| Supplied records |
Cell Envelope Biosynthesis in an organism or community that the file does not name
Subsystem of bin13.mdl (vicru93/Community-scale-metabolic-modelling-in-AD), a genome-scale metabolic model of an organism or community that the file does not name. It holds 7 reactions and 5 genes.
The model file names no subsystems; reactions are grouped by the subsystem or pathway that their identifiers have in BiGG, VMH, KEGG or MetaCyc.

1. acyl-[acyl-carrier-protein] synthetase  (n-C16:1) (rxn08017_c0), EC 6.2.1.20
   ATP + ACP + hexadecenoate → PPi + AMP + 2 H+ + Hexadecenoyl-ACP  (cytosol)
   Genes: bin13.fa_assembly.RAST.CDS.1212 and bin13.fa_assembly.RAST.CDS.1212_mRNA

2. 3-hydroxyacyl-[acyl-carrier-protein] dehydratase (n-C12:1) (rxn07976_c0), EC 4.2.1.61
   (R)-3-hydroxy-cis-dodec-5-enoyl-[acyl-carrier protein] ⇌ H2O + trans-3-cis-5-dodecenoyl-[acyl-carrier protein]  (cytosol)
   Genes: bin13.fa_assembly.RAST.CDS.217_mRNA and bin13.fa_assembly.RAST.CDS.217

3. laurate-[acyl-carrier-protein] ligase (rxn08020_c0), EC 6.2.1.20
   ATP + ddca + ACP → PPi + AMP + H+ + Dodecanoyl-ACP  (cytosol)
   Genes: bin13.fa_assembly.RAST.CDS.1212 and bin13.fa_assembly.RAST.CDS.1212_mRNA

4. 3-hydroxyacyl-[acyl-carrier-protein] dehydratase (n-C18:0) (rxn07979_c0), EC 4.2.1.61
   R-3-Hydroxyoctadecanoyl-acyl-carrierprotein- ⇌ H2O + trans-octadec-2-enoyl-[acyl-carrier protein]  (cytosol)
   Genes: bin13.fa_assembly.RAST.CDS.217_mRNA and bin13.fa_assembly.RAST.CDS.217

5. enoyl-[acyl-carrier-protein] reductase (NADH) (n-C18:0) (rxn08396_c0), EC 1.3.1.9
   NADH + H+ + trans-octadec-2-enoyl-[acyl-carrier protein] ⇌ NAD + Octadecanoyl-ACP  (cytosol)
   Genes: bin13.fa_assembly.RAST.CDS.1828

6. acyl-[acyl-carrier-protein] synthetase  (n-C14:1) (rxn08015_c0), EC 6.2.1.20
   ATP + ACP + tetradecenoate → PPi + AMP + 2 H+ + Tetradecenoyl-ACP  (cytosol)
   Genes: bin13.fa_assembly.RAST.CDS.1212 and bin13.fa_assembly.RAST.CDS.1212_mRNA

7. 3-hydroxyacyl-[acyl-carrier-protein] dehydratase (n-C14:1) (rxn07977_c0), EC 4.2.1.61
   (R)-3-hydroxy-cis-myristol-7-eoyl-[acyl-carrier protein] ⇌ H2O + trans-3-cis-7-myristoleoyl-[acyl-carrier protein]  (cytosol)
   Genes: bin13.fa_assembly.RAST.CDS.217_mRNA and bin13.fa_assembly.RAST.CDS.217

Genes: bin13.fa_assembly.RAST.CDS.1212, bin13.fa_assembly.RAST.CDS.1212_mRNA, bin13.fa_assembly.RAST.CDS.217_mRNA, bin13.fa_assembly.RAST.CDS.217, bin13.fa_assembly.RAST.CDS.1828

| Action item |
Your reply should be all of the data, returned exactly.

| Output for this task |
Cell Envelope Biosynthesis in an organism or community that the file does not name
Subsystem of bin13.mdl (vicru93/Community-scale-metabolic-modelling-in-AD), a genome-scale metabolic model of an organism or community that the file does not name. It holds 7 reactions and 5 genes.
The model file names no subsystems; reactions are grouped by the subsystem or pathway that their identifiers have in BiGG, VMH, KEGG or MetaCyc.

1. acyl-[acyl-carrier-protein] synthetase  (n-C16:1) (rxn08017_c0), EC 6.2.1.20
   ATP + ACP + hexadecenoate → PPi + AMP + 2 H+ + Hexadecenoyl-ACP  (cytosol)
   Genes: bin13.fa_assembly.RAST.CDS.1212 and bin13.fa_assembly.RAST.CDS.1212_mRNA

2. 3-hydroxyacyl-[acyl-carrier-protein] dehydratase (n-C12:1) (rxn07976_c0), EC 4.2.1.61
   (R)-3-hydroxy-cis-dodec-5-enoyl-[acyl-carrier protein] ⇌ H2O + trans-3-cis-5-dodecenoyl-[acyl-carrier protein]  (cytosol)
   Genes: bin13.fa_assembly.RAST.CDS.217_mRNA and bin13.fa_assembly.RAST.CDS.217

3. laurate-[acyl-carrier-protein] ligase (rxn08020_c0), EC 6.2.1.20
   ATP + ddca + ACP → PPi + AMP + H+ + Dodecanoyl-ACP  (cytosol)
   Genes: bin13.fa_assembly.RAST.CDS.1212 and bin13.fa_assembly.RAST.CDS.1212_mRNA

4. 3-hydroxyacyl-[acyl-carrier-protein] dehydratase (n-C18:0) (rxn07979_c0), EC 4.2.1.61
   R-3-Hydroxyoctadecanoyl-acyl-carrierprotein- ⇌ H2O + trans-octadec-2-enoyl-[acyl-carrier protein]  (cytosol)
   Genes: bin13.fa_assembly.RAST.CDS.217_mRNA and bin13.fa_assembly.RAST.CDS.217

5. enoyl-[acyl-carrier-protein] reductase (NADH) (n-C18:0) (rxn08396_c0), EC 1.3.1.9
   NADH + H+ + trans-octadec-2-enoyl-[acyl-carrier protein] ⇌ NAD + Octadecanoyl-ACP  (cytosol)
   Genes: bin13.fa_assembly.RAST.CDS.1828

6. acyl-[acyl-carrier-protein] synthetase  (n-C14:1) (rxn08015_c0), EC 6.2.1.20
   ATP + ACP + tetradecenoate → PPi + AMP + 2 H+ + Tetradecenoyl-ACP  (cytosol)
   Genes: bin13.fa_assembly.RAST.CDS.1212 and bin13.fa_assembly.RAST.CDS.1212_mRNA

7. 3-hydroxyacyl-[acyl-carrier-protein] dehydratase (n-C14:1) (rxn07977_c0), EC 4.2.1.61
   (R)-3-hydroxy-cis-myristol-7-eoyl-[acyl-carrier protein] ⇌ H2O + trans-3-cis-7-myristoleoyl-[acyl-carrier protein]  (cytosol)
   Genes: bin13.fa_assembly.RAST.CDS.217_mRNA and bin13.fa_assembly.RAST.CDS.217

Genes: bin13.fa_assembly.RAST.CDS.1212, bin13.fa_assembly.RAST.CDS.1212_mRNA, bin13.fa_assembly.RAST.CDS.217_mRNA, bin13.fa_assembly.RAST.CDS.217, bin13.fa_assembly.RAST.CDS.1828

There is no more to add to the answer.